Hibiscus cravenii
- Conservation status: Vulnerable (EPBC Act)

Scientific classification
- Kingdom: Plantae
- Clade: Tracheophytes
- Clade: Angiosperms
- Clade: Eudicots
- Clade: Rosids
- Order: Malvales
- Family: Malvaceae
- Genus: Hibiscus
- Species: H. cravenii
- Binomial name: Hibiscus cravenii (Fryxell) B.E.Pfeil & Craven
- Synonyms: Alyogyne cravenii Fryxell

= Hibiscus cravenii =

- Authority: (Fryxell) B.E.Pfeil & Craven
- Conservation status: VU
- Synonyms: Alyogyne cravenii Fryxell

Species of plant

Hibiscus cravenii is a species of flowering plant in the mallow family, Malvaceae, that is endemic to the Northern Territory in Australia.

==Description==
Hibiscus cravenii is a shrub in the family Malvaceae, growing to a height of 3 m. Its branchlets with are densely hairy with stellate hairs 0.2–0.8 mm long. The leaves, the epicalyx and the calyx are also densely hairy with stellate hairs. The stipules fall off (are deciduous), and of length 4–6 mm. The Petiole is up to 2.5 cm long. The leaf blade is ovate and not lobed (15 cm long by 19 cm wide). There is no leaf nectary. The leaf is palmately 7 nerved, of the same colour on both upper and lower surfaces (concolorous), with a truncate base, an acute apex, and having serrate margins. The flowers are solitary in the upper axils on pedicels 5–20 mm long. The petals are sparsely stellate on both surfaces, about 4 cm long, and mauve. The staminal column is about 17 mm long, with filaments 1–2 mm long. There is a single style. The seed is kidney-shaped, covered in short hairs and 2.5–3 mm long.
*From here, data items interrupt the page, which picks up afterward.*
faecalibacterium_taiwanense (brovolia/bacmodel): 2-deoxy-D-ribose degradation I
Organism: Faecalibacterium taiwanense
3 reactions and 2 genes.

reaction | equation | compartment | EC | gene rule | PMID
2-deoxy-D-ribose-5-phosphate acetaldehyde-lyase (D-glyceraldehyde-3-phosphate-forming) | deoxyribose-5-phosphate <-> Acetaldehyde + Glyceraldehyde3-phosphate | cytosol | 4.1.2.4 | scaffold1_size448814_46 | -
acetaldehyde:NAD+ oxidoreductase (CoA-acetylating) | NAD + CoA + Acetaldehyde <-> H+ + NADH + Acetyl-CoA | cytosol | 1.2.1.10 | scaffold4_size319973_190 | -
butanal:NAD+ oxidoreductase (CoA-acylating) | NAD + CoA + Butanal <-> H+ + NADH + Butyryl-CoA | cytosol | 1.2.1.10 | scaffold4_size319973_190 | -
93. Uroporphyrinogen-III synthase, EC 4.2.1.75
   Hydroxymethylbilane -> Uroporphyrinogen III + H2O  (cytosol)

94. Uroporphyrinogen methyltransferase, EC 2.1.1.107
   2 S-Adenosyl-L-methionine + Uroporphyrinogen III -> H+ + Dihydrosirohydrochlorin + 2 S-Adenosyl-L-homocysteine  (cytosol)

95. Sirohydrochlorin dehydrogenase (NAD), EC 1.3.1.76
   Dihydrosirohydrochlorin + NAD+ -> H+ + Sirohydrochlorin + NADH  (cytosol)

96. Uroporphyrinogen decarboxylase (uroporphyrinogen III), EC 4.1.1.37
   4 H+ + Uroporphyrinogen III -> Coproporphyrinogen III + 4 CO2  (cytosol)

97. Coproporphyrinogen oxidase (O2 required), EC 1.3.3.3
   Coproporphyrinogen III + 2 H+ + O2 -> 2 CO2 + 2 H2O + Protoporphyrinogen IX  (cytosol)

98. Protoporphyrinogen oxidase (aerobic), EC 1.3.3.4
   1.5 O2 + Protoporphyrinogen IX -> 3 H2O + Protoporphyrin  (cytosol)

99. Protoporphyrinogen oxidase (anaerobic), EC 1.3.3.4
   3 Fumarate + Protoporphyrinogen IX -> 3 Succinate + Protoporphyrin  (cytosol)

100. Oxygen Independent coproporphyrinogen-III oxidase, EC 1.3.98.3, 1.3.99.22
   2 S-Adenosyl-L-methionine + Coproporphyrinogen III -> 2 CO2 + 2 dad-5 + Protoporphyrinogen IX + 2 met-L  (cytosol)

101. 5'-deoxyadenosine nuclosidase
   dad-5 + H2O -> 5'-deoxyribose + Adenine  (cytosol)

102. 2-Methyl-4-amino-5-hydroxymethylpyrimidine diphosphatase
   2-Methyl-4-amino-5-hydroxymethylpyrimidine diphosphate + H2O -> H+ + 4-Amino-2-methyl-5-phosphomethylpyrimidine + Phosphate  (cytosol)

103. Phosphomethylpyrimidine kinase, EC 2.7.4.7
   4-Amino-2-methyl-5-phosphomethylpyrimidine + ATP C10H12N5O13P3 -> ADP C10H12N5O10P2 + 2-Methyl-4-amino-5-hydroxymethylpyrimidine diphosphate  (cytosol)

104. Thiamine-phosphate diphosphorylase, EC 2.5.1.3
   2-Methyl-4-amino-5-hydroxymethylpyrimidine diphosphate + 4-Methyl-5-(2-phosphoethyl)-thiazole + H+ -> Thiamin monophosphate + Diphosphate  (cytosol)

105. Flavin reductase, EC 1.5.1.30, 1.5.1.41
   H+ + NADPH + Riboflavin C17H20N4O6 -> NADP+ + Reduced riboflavin  (cytosol)

106. FMN adenylyltransferase, EC 2.7.7.2
   ATP C10H12N5O13P3 + FMN C17H19N4O9P + H+ -> Diphosphate + FAD  (cytosol)

107. FMN reductase, EC 1.5.1.-, 1.5.1.36, 1.5.1.39
   FMN C17H19N4O9P + H+ + NADH -> Reduced FMN + NAD+  (cytosol)

108. Hypothetical enyme, EC 3.1.3.74
   H2O + Pyridoxamine 5'-phosphate -> Pyridoxamine + Phosphate  (cytosol)

109. Pyridoxamine kinase, EC 2.7.1.35
   ATP C10H12N5O13P3 + Pyridoxamine -> Pyridoxamine 5'-phosphate + ADP C10H12N5O10P2 + H+  (cytosol)

110. Pyridoxamine 5'-phosphate oxidase, EC 1.4.3.5
   H2O + O2 + Pyridoxamine 5'-phosphate -> Hydrogen peroxide + Pyridoxal 5'-phosphate + Ammonium  (cytosol)

111. Riboflavin kinase, EC 2.7.1.26
   ATP C10H12N5O13P3 + Riboflavin C17H20N4O6 -> ADP C10H12N5O10P2 + H+ + FMN C17H19N4O9P  (cytosol)

112. Riboflavin synthase, EC 2.5.1.78, 2.5.1.9
   4-(1-D-Ribitylamino)-5-aminouracil + 3,4-dihydroxy-2-butanone 4-phosphate -> 6,7-Dimethyl-8-(1-D-ribityl)lumazine + 2 H2O + Phosphate  (cytosol)

113. Riboflavin synthase, EC 2.5.1.9
   2 6,7-Dimethyl-8-(1-D-ribityl)lumazine -> 4-(1-D-Ribitylamino)-5-aminouracil + Riboflavin C17H20N4O6  (cytosol)
Cysteine Metabolism in an organism or community that the file does not name
Subsystem of iECIAI39_1322 (pascalaldo/bigg_models_data), a genome-scale metabolic model of an organism or community that the file does not name. It holds 14 reactions and 23 genes.
The model file names no subsystems; reactions are grouped by the subsystem or pathway that their identifiers have in BiGG, VMH, KEGG or MetaCyc.

1. alanyl aminopeptidase (cys-gly), EC 3.4.11.1, 3.4.11.2, 3.4.11.23
   Cys-Gly + H2O => L-Cysteine + Glycine  (cytosol)
   Genes: ECIAI39_0414 or ECIAI39_2215 or ECIAI39_4733 or ECIAI39_2724

2. Cysteine Desulfhydrase, EC 4.4.1.1, 4.4.1.28, 4.4.1.8
   L-Cysteine + H2O => Hydrogen sulfide + Ammonium + Pyruvate  (cytosol)
   Genes: ECIAI39_4312 or ECIAI39_3502

3. cysteine synthase, EC 2.5.1.47, 2.5.1.65
   O-Acetyl-L-serine + Hydrogen sulfide => Acetate + L-Cysteine + H+  (cytosol)
   Genes: ECIAI39_2560 or ECIAI39_2566

4. D-cysteine desulfhydrase, EC 4.4.1.15
   D-Cysteine + H2O => Hydrogen sulfide + Ammonium + Pyruvate  (cytosol)
   Genes: ECIAI39_1136

5. L-cysteine sulfinic acid desulfurase, EC 4.1.1.12, 4.4.1.1
   3-Sulfino-L-alanine + 2 H+ => L-Alanine + sulfur dioxide  (cytosol)
   Genes: ECIAI39_3232

6. 3-mercaptopyruvate sulfurtransferase, EC 2.8.1.2
   Hydrogen cyanide + Mercaptopyruvate => H+ + Pyruvate + Thiocyanate  (cytosol)
   Genes: ECIAI39_2722

7. Sulfate adenyltransferase, EC 2.7.7.4
   ATP + GTP + H2O + Sulfate => Adenosine 5'-phosphosulfate + GDP + Phosphate + Diphosphate  (cytosol)
   Genes: ECIAI39_2940 and ECIAI39_2941

8. adenylyl-sulfate kinase, EC 2.7.1.25
   Adenosine 5'-phosphosulfate + ATP => ADP + H+ + 3'-Phosphoadenylyl sulfate  (cytosol)
   Genes: ECIAI39_2939

9. phosphoadenylyl-sulfate reductase (thioredoxin), EC 1.8.4.8
   3'-Phosphoadenylyl sulfate + Reduced thioredoxin => 2 H+ + Adenosine 3',5'-bisphosphate + Sulfite + Oxidized thioredoxin  (cytosol)
   Genes: (ECIAI39_2944 and ECIAI39_2790) or (ECIAI39_2944 and ECIAI39_3006)

10. 3',5'-bisphosphate nucleotidase, EC 3.1.3.7, 3.1.3.97
   H2O + Adenosine 3',5'-bisphosphate => AMP + Phosphate  (cytosol)
   Genes: ECIAI39_4686

11. phosphoadenylyl-sulfate reductase (glutaredoxin), EC 1.8.4.8
   glutaredoxin (reduced) + 3'-Phosphoadenylyl sulfate => glutaredoxin (oxidized) + 2 H+ + Adenosine 3',5'-bisphosphate + Sulfite  (cytosol)
   Genes: (ECIAI39_2944 and ECIAI39_0828) or (ECIAI39_2944 and ECIAI39_2099) or (ECIAI39_2944 and ECIAI39_1402) or (ECIAI39_2944 and ECIAI39_4131)

12. serine O-acetyltransferase, EC 2.3.1.30
   Acetyl-CoA + L-Serine <=> O-Acetyl-L-serine + Coenzyme A  (cytosol)
   Genes: ECIAI39_4128

13. O-acetyl-L-serine sulfhydrylase, EC 2.5.1.47
   O-Acetyl-L-serine + Thiosulfate => Acetate + S-Sulfo-L-cysteine  (cytosol)
   Genes: ECIAI39_2566

14. S-sulfo-L-cysteine sulfite lyase
   2 Reduced glutathione + S-Sulfo-L-cysteine => L-Cysteine + Oxidized glutathione + H+ + Sulfite  (cytosol)

Genes: ECIAI39_2939, ECIAI39_0414, ECIAI39_2215, ECIAI39_4733, ECIAI39_2724, ECIAI39_4686, ECIAI39_1136, ECIAI39_4312, ECIAI39_3502, ECIAI39_2560, ECIAI39_2566, ECIAI39_3232, ECIAI39_2722, ECIAI39_2944, ECIAI39_2790, ECIAI39_3006, ECIAI39_0828, ECIAI39_2099, ECIAI39_1402, ECIAI39_4131, ECIAI39_2940, ECIAI39_2941, ECIAI39_4128
Genome-scale model of Yarrowia lipolytica W29 (yhong075-sketch/iyali26_gem): Vitamin B6 metabolism
Organism: Yarrowia lipolytica
8 reactions and 6 genes.

- H2O + oxygen + pyridoxamine 5'-phosphate => ammonium + hydrogen peroxide + pyridoxal 5'-phosphate in the cytoplasm. pyridoxamine 5'-phosphate oxidase (EC 1.4.3.5), encoded by YALI1_D17482g.
- oxygen + pyridoxine 5'-phosphate <=> hydrogen peroxide + pyridoxal 5'-phosphate in the cytoplasm. pyridoxine 5'-phosphate oxidase (EC 1.4.3.5), encoded by YALI1_D17482g.
- oxygen + pyridoxine => hydrogen peroxide + pyridoxal in the cytoplasm. pyridoxine oxidase (EC 1.4.3.5), encoded by YALI1_D17482g.
- 2 H2O + ammonium + 0.5 oxygen + pyridoxal + H+_p+1 => 2 hydrogen peroxide + pyridoxamine in the cytoplasm. pyridoxal oxidase (EC 1.4.3.5), encoded by YALI1_D17482g.
- NADP(+)_C21H28N7O17P3 + pyridoxine <=> H+_p+1 + NADPH + pyridoxal in the cytoplasm. Pyridoxine:NADP+ 4-oxidoreductase (EC 1.1.1.65), encoded by YALI1_F03136g.
- H2O + 4-(phosphonooxy)-L-threonine + 2 H+_p+1 => phosphate + 4-hydroxy-L-threonine in the cytoplasm. 4-hydroxy-L-threonine synthase (EC 4.2.3.1), encoded by YALI1_F30459g.
- D-ribulose 5-phosphate + L-glutamine + glyceraldehyde 3-phosphate + 2 H+_p+1 => 3 H2O + phosphate + L-glutamate + pyridoxal 5'-phosphate in the cytoplasm. NO NAME (EC 3.5.1.2, 4.3.3.6), encoded by YALI1_E24461g and YALI1_C33299g.
- ATP + pyridoxine => ADP + pyridoxine 5'-phosphate in the cytoplasm. pyridoxine kinase (EC 2.7.1.35, 2.7.1.-), encoded by COBRAProtein874.

Genes: YALI1_F30459g, YALI1_D17482g, COBRAProtein874, YALI1_E24461g, YALI1_C33299g, YALI1_F03136g
Path2Models BMID000000141989: Fructose and mannose metabolism
Organism: Methanosarcina acetivorans (strain ATCC 35395 / DSM 2834 / JCM 12185 / C2A)
13 reactions and 31 genes.
The model assigns no subsystems; reactions are grouped by the KEGG pathway of their KEGG reaction. Arrows are two-way because the pipeline did not curate directions.

reaction | equation | compartment | EC | gene rule | PMID
D-fructose-1,6-bisphosphate D-glyceraldehyde-3-phosphate-lyase (glycerone-phosphate-forming) | D-fructofuranose 1,6-bisphosphate(4-) <=> D-glyceraldehyde 3-phosphate + glycerone phosphate | intracellular | 4.1.2.13 | MA_RS02300 [MA0439] or MA_RS13900 [MA2666] or MA_RS20300 [MA3889] or MA_RS23960 [MA4591] or MetaCyc_GI2O_2691_MONOMER or MetaCyc_GI2O_3937_MONOMER or MetaCyc_GI2O_443_MONOMER or MetaCyc_GI2O_4651_MONOMER | -
D-glyceraldehyde-3-phosphate aldose-ketose-isomerase | glycerone phosphate <=> D-glyceraldehyde 3-phosphate | intracellular | 5.3.1.1 | tpiA [MA4607] or MetaCyc_GI2O_4667_MONOMER | -
D-Fructose 1-phosphate D-glyceraldehyde-3-phosphate-lyase | D-glyceraldehyde + glycerone phosphate <=> D-fructofuranose 1-phosphate(2-) | intracellular | 4.1.2.13 | MA_RS02300 [MA0439] or MA_RS13900 [MA2666] or MA_RS20300 [MA3889] or MA_RS23960 [MA4591] or MetaCyc_GI2O_2691_MONOMER or MetaCyc_GI2O_3937_MONOMER or MetaCyc_GI2O_443_MONOMER or MetaCyc_GI2O_4651_MONOMER | -
L-Fuculose-1-phosphate lactaldehyde-lyase | (S)-lactaldehyde + glycerone phosphate <=> L-fuculose 1-phosphate(2-) | intracellular | 4.1.2.17 | MA_RS01405 [MA0263] or MetaCyc_GI2O_267_MONOMER | -
D-Fructose-1,6-bisphosphate 1-phosphohydrolase | H2O + D-fructofuranose 1,6-bisphosphate(4-) <=> beta-D-fructofuranose 6-phosphate(2-) + phosphate | intracellular | 3.1.3.11 | glpX [MA1152] or MA_RS18600 [MA3562] or pfkC [MA3563] or MetaCyc_GI2O_3386_MONOMER or MetaCyc_GI2O_1164_MONOMER | -
ATP:D-fructose 6-phosphotransferase | H(+) + ADP + beta-D-fructofuranose 6-phosphate(2-) <=> beta-D-fructofuranose + ATP | intracellular | 2.7.1.1, 2.7.1.4 | MA_RS09585 [MA1840] or MetaCyc_GI2O_1859_MONOMER | -
D-mannose-6-phosphate aldose-ketose-isomerase | beta-D-fructofuranose 6-phosphate(2-) <=> D-mannopyranose 6-phosphate(2-) | intracellular | 5.3.1.8 | MA_RS19690 [MA3781] or MetaCyc_GI2O_2402_MONOMER | -
D-mannose 6-phosphate 1,6-phosphomutase | alpha-D-mannose 1-phosphate(2-) <=> D-mannopyranose 6-phosphate(2-) | intracellular | 5.4.2.8 | glmM [MA0241] or glmM [MA2665] or MetaCyc_GI2O_244_MONOMER or MetaCyc_GI2O_2690_MONOMER or MetaCyc_GI2O_3057_MONOMER | -
ATP:D-fructose-6-phosphate 1-phosphotransferase | H(+) + D-fructofuranose 1,6-bisphosphate(4-) + ADP <=> ATP + beta-D-fructofuranose 6-phosphate(2-) | intracellular | 2.7.1.11 | glpX [MA1152] or MA_RS18600 [MA3562] or pfkC [MA3563] | -
diphosphate:D-fructose-6-phosphate 1-phosphotransferase | H(+) + D-fructofuranose 1,6-bisphosphate(4-) + phosphate <=> diphosphate(3-) + beta-D-fructofuranose 6-phosphate(2-) | intracellular | 2.7.1.90 | glpX [MA1152] or MA_RS18600 [MA3562] or pfkC [MA3563] | -
GTP:alpha-D-mannose-1-phosphate guanylyltransferase | H(+) + GTP + alpha-D-mannose 1-phosphate(2-) <=> diphosphate(3-) + GDP-alpha-D-mannose | intracellular | 2.7.7.13 | MA_RS16430 [MA3140] or MA_RS19690 [MA3781] or MetaCyc_GI2O_3176_MONOMER or MetaCyc_GI2O_3824_MONOMER | -
GDP-mannose 4,6-hydro-lyase (GDP-4-dehydro-6-deoxy-D-mannose-forming) | H2O + GDP-4-dehydro-6-deoxy-alpha-D-mannose(2-) <=> GDP-alpha-D-mannose | intracellular | 4.2.1.47 | gmd [MA1173] or gmd [MA1174] or MetaCyc_GI2O_1185_MONOMER or MetaCyc_GI2O_1186_MONOMER | -
GDP:D-mannose-1-phosphate guanylyltransferase | H(+) + GDP-alpha-D-mannose + phosphate <=> H(+) + GDP(2-) + alpha-D-mannose 1-phosphate(2-) | intracellular | 2.7.7.22 | MA_RS16430 [MA3140] or MA_RS19690 [MA3781] or MetaCyc_GI2O_3176_MONOMER or MetaCyc_GI2O_3824_MONOMER | -

Genes: MA_RS02300, MA_RS13900, MA_RS20300, MA_RS23960, MetaCyc_GI2O_2691_MONOMER, MetaCyc_GI2O_3937_MONOMER, MetaCyc_GI2O_443_MONOMER, MetaCyc_GI2O_4651_MONOMER, tpiA, MetaCyc_GI2O_4667_MONOMER, glpX, MA_RS18600, pfkC, MetaCyc_GI2O_3386_MONOMER, MetaCyc_GI2O_1164_MONOMER, MA_RS09585, MetaCyc_GI2O_1859_MONOMER, MA_RS19690, MetaCyc_GI2O_2402_MONOMER, glmM, MetaCyc_GI2O_244_MONOMER, MetaCyc_GI2O_2690_MONOMER, MetaCyc_GI2O_3057_MONOMER, gmd, MetaCyc_GI2O_1185_MONOMER, MetaCyc_GI2O_1186_MONOMER, MA_RS16430, MetaCyc_GI2O_3176_MONOMER, MetaCyc_GI2O_3824_MONOMER, MA_RS01405, MetaCyc_GI2O_267_MONOMER
Arginine and proline metabolism in an organism or community that the file does not name
Subsystem of P2_G8 (Mvgnu/glyclact), a genome-scale metabolic model of an organism or community that the file does not name. It holds 32 reactions and 24 genes.
The model file names no subsystems; reactions are grouped by the subsystem or pathway that their identifiers have in BiGG, VMH, KEGG or MetaCyc.

reaction | equation | compartment | EC | gene rule | PMID
Aminobutyraldehyde dehydrogenase | 4-Aminobutanal + H2O + NAD+ → 4-Aminobutanoate + 2 H+ + NADH | cytosol | 1.2.1.-, 1.2.1.19, 1.2.1.3 | MBJDDIIC_00339 or MBJDDIIC_01848 | -
Acetylglutamate kinase | N-Acetyl-L-glutamate + ATP → N-Acetyl-L-glutamyl 5-phosphate + ADP | cytosol | 2.7.2.8 | MBJDDIIC_01137 | -
N-acetyl-g-glutamyl-phosphate reductase | N-Acetyl-L-glutamate 5-semialdehyde + NADP+ + Phosphate ⇌ N-Acetyl-L-glutamyl 5-phosphate + H+ + NADPH | cytosol | 1.2.1.38 | MBJDDIIC_01141 | -
Acetylornithine deacetylase | N2-Acetyl-L-ornithine + H2O → Acetate + Ornithine | cytosol | 3.5.1.14, 3.5.1.16 | MBJDDIIC_01136 | -
Ornithine carbamoyltransferase | Carbamoyl phosphate + Ornithine ⇌ L-Citrulline + H+ + Phosphate | cytosol | 2.1.3.3 | MBJDDIIC_01668 | -
Argininosuccinate synthase | L-Aspartate + ATP + L-Citrulline → AMP + N(omega)-(L-Arginino)succinate + H+ + Diphosphate | cytosol | 6.3.4.5 | MBJDDIIC_01140 | -
Argininosuccinate lyase | N(omega)-(L-Arginino)succinate ⇌ L-Arginine + Fumarate | cytosol | 4.3.2.1 | MBJDDIIC_01495 | -
Arginine decarboxylase | L-Arginine + H+ → Agmatine + CO2 | cytosol | 4.1.1.19 | MBJDDIIC_01364 | -
Ornithine transaminase | 2-Oxoglutarate + Ornithine ⇌ L-Glutamate 5-semialdehyde + L-Glutamate | cytosol | 2.6.1.13 | MBJDDIIC_01143 or MBJDDIIC_01792 | -
Acetylornithine transaminase | N2-Acetyl-L-ornithine + 2-Oxoglutarate ⇌ N-Acetyl-L-glutamate 5-semialdehyde + L-Glutamate | cytosol | 2.6.1.11 | MBJDDIIC_01143 or MBJDDIIC_01246 | -
Adenosylmethionine decarboxylase | S-Adenosyl-L-methionine + H+ → S-Adenosylmethioninamine + CO2 | cytosol | 4.1.1.50 | - | -
Spermidine synthase | S-Adenosylmethioninamine + Putrescine → 5-Methylthioadenosine + H+ + Spermidine | cytosol | 2.5.1.16 | - | -
Methylthioadenosine nucleosidase | 5-Methylthioadenosine + H2O → 5-Methylthio-D-ribose + Adenine | cytosol | 3.2.2.16, 3.2.2.9 | MBJDDIIC_02786 | -
5-methylthioribose kinase | 5-Methylthio-D-ribose + ATP → 5-Methylthio-5-deoxy-D-ribose 1-phosphate + ADP + H+ | cytosol | 2.7.1.100 | - | -
5-methylthioribose-1-phosphate isomerase | 5-Methylthio-5-deoxy-D-ribose 1-phosphate ⇌ 5-Methylthio-5-deoxy-D-ribulose 1-phosphate | cytosol | 5.3.1.23 | - | -
Glutathionylspermidine synthetase | ATP + Reduced glutathione + Spermidine → ADP + Glutathionylspermidine + H+ + Phosphate | cytosol | 6.3.1.8, 6.3.1.9 | MBJDDIIC_02573 | -
Glutathionylspermidine amidase | Glutathionylspermidine + H2O → Reduced glutathione + Spermidine | cytosol | 3.5.1.-, 3.5.1.78 | MBJDDIIC_02573 | -
Aminopeptidase (pro-gly) | H2O + L-Prolinylglycine → Glycine + L-Proline | cytosol | - | MBJDDIIC_00794 or MBJDDIIC_02966 | -
Proline dehydrogenase | FAD + L-Proline → 1-Pyrroline-5-carboxylate + FADH2 + H+ | cytosol | 1.5.-.-, 1.5.99.8 | - | -
1-pyrroline-5-carboxylate dehydrogenase | 1-Pyrroline-5-carboxylate + 2 H2O + NAD+ → L-Glutamate + H+ + NADH | cytosol | 1.2.1.88, 1.5.1.12 | MBJDDIIC_01651 | -
Pyrroline-5-carboxylate reductase | 1-Pyrroline-5-carboxylate + 2 H+ + NADPH → NADP+ + L-Proline | cytosol | 1.5.1.2 | MBJDDIIC_02117 | -
Pyrroline-5-carboxylate reductase(nadh) | 1-Pyrroline-5-carboxylate + 2 H+ + NADH → NAD+ + L-Proline | cytosol | 1.5.1.2, 1.5.99.8 | MBJDDIIC_02117 | -
Arginine decarboxylase | L-Arginine + H+ → Agmatine + CO2 | periplasm | 4.1.1.19 | MBJDDIIC_01364 | -
Carbamoyl-phosphate synthase (glutamine-hydrolysing) | 2 ATP + L-Glutamine + H2O + Bicarbonate → 2 ADP + Carbamoyl phosphate + L-Glutamate + 2 H+ + Phosphate | cytosol | 6.3.5.5 | MBJDDIIC_01145 | -
Trans-4-Hydroxy-L-proline:NAD+ 5-oxidoreductase Arginine and proline metabolism EC:1.5.1.2 | Trans 4 Hydroxy L proline + NAD+ ⇌ L 1 Pyrroline 3 hydroxy 5 carboxylate + 2 H+ + NADH | cytosol | 1.5.1.12, 1.5.1.2 | - | -
PY5CDHE | L 1 Pyrroline 3 hydroxy 5 carboxylate + 2 H2O + NADP+ → L erythro 4 Hydroxyglutamate + H+ + NADPH | cytosol | - | - | -
L erythro 4 Hydroxyglutamate2 oxoglutarate aminotransferase | 2-Oxoglutarate + L erythro 4 Hydroxyglutamate → 4 Hydroxy 2 oxoglutarate + L-Glutamate | cytosol | 2.6.1.23 | MBJDDIIC_02394 | -
Putrescine acetyltransferase | Acetyl-CoA + Putrescine → N Acetylputrescine + CoA + H+ | cytosol | 2.3.1.57 | MBJDDIIC_02104 or MBJDDIIC_02408 | -
N acetylputrescine oxygen oxireductase  deaminating | N Acetylputrescine + H2O + O2 → Hydrogen peroxide + N4 Acetylaminobutanal + Ammonium | cytosol | 1.4.3.4 | - | -
N4 AcetylaminobutanalNAD oxidoreductase | H2O + N4 Acetylaminobutanal + NAD+ → 4 Acetamidobutanoate + 2 H+ + NADH | cytosol | 1.2.1.3 | MBJDDIIC_00339 or MBJDDIIC_01384 or MBJDDIIC_01848 | -
Succinate-semialdehyde dehydrogenase (NAD) | H2O + NAD+ + Succinic semialdehyde → 2 H+ + NADH + Succinate | cytosol | 1.2.1.16, 1.2.1.24 | MBJDDIIC_02533 | -
Succinate-semialdehyde dehydrogenase (NADP) | H2O + NADP+ + Succinic semialdehyde → 2 H+ + NADPH + Succinate | cytosol | 1.2.1.16, 1.2.1.79 | MBJDDIIC_02533 | -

==Distribution and habitat==
It is endemic to Keep River NP in NT in the Victoria Bonaparte bioregion, growing on the
deeper sandy soils of a small valley floor amongst sandstone ranges.

==Ecology==
It flowers from May to July, fruiting from June to December.

==Taxonomy==
Hibiscus cravenii was first described by Paul Fryxell in 1987 as Alogyne cravenii., but was placed in the genus, Hibiscus, in 2004 by Bernard Pfeil and Lyndley Craven.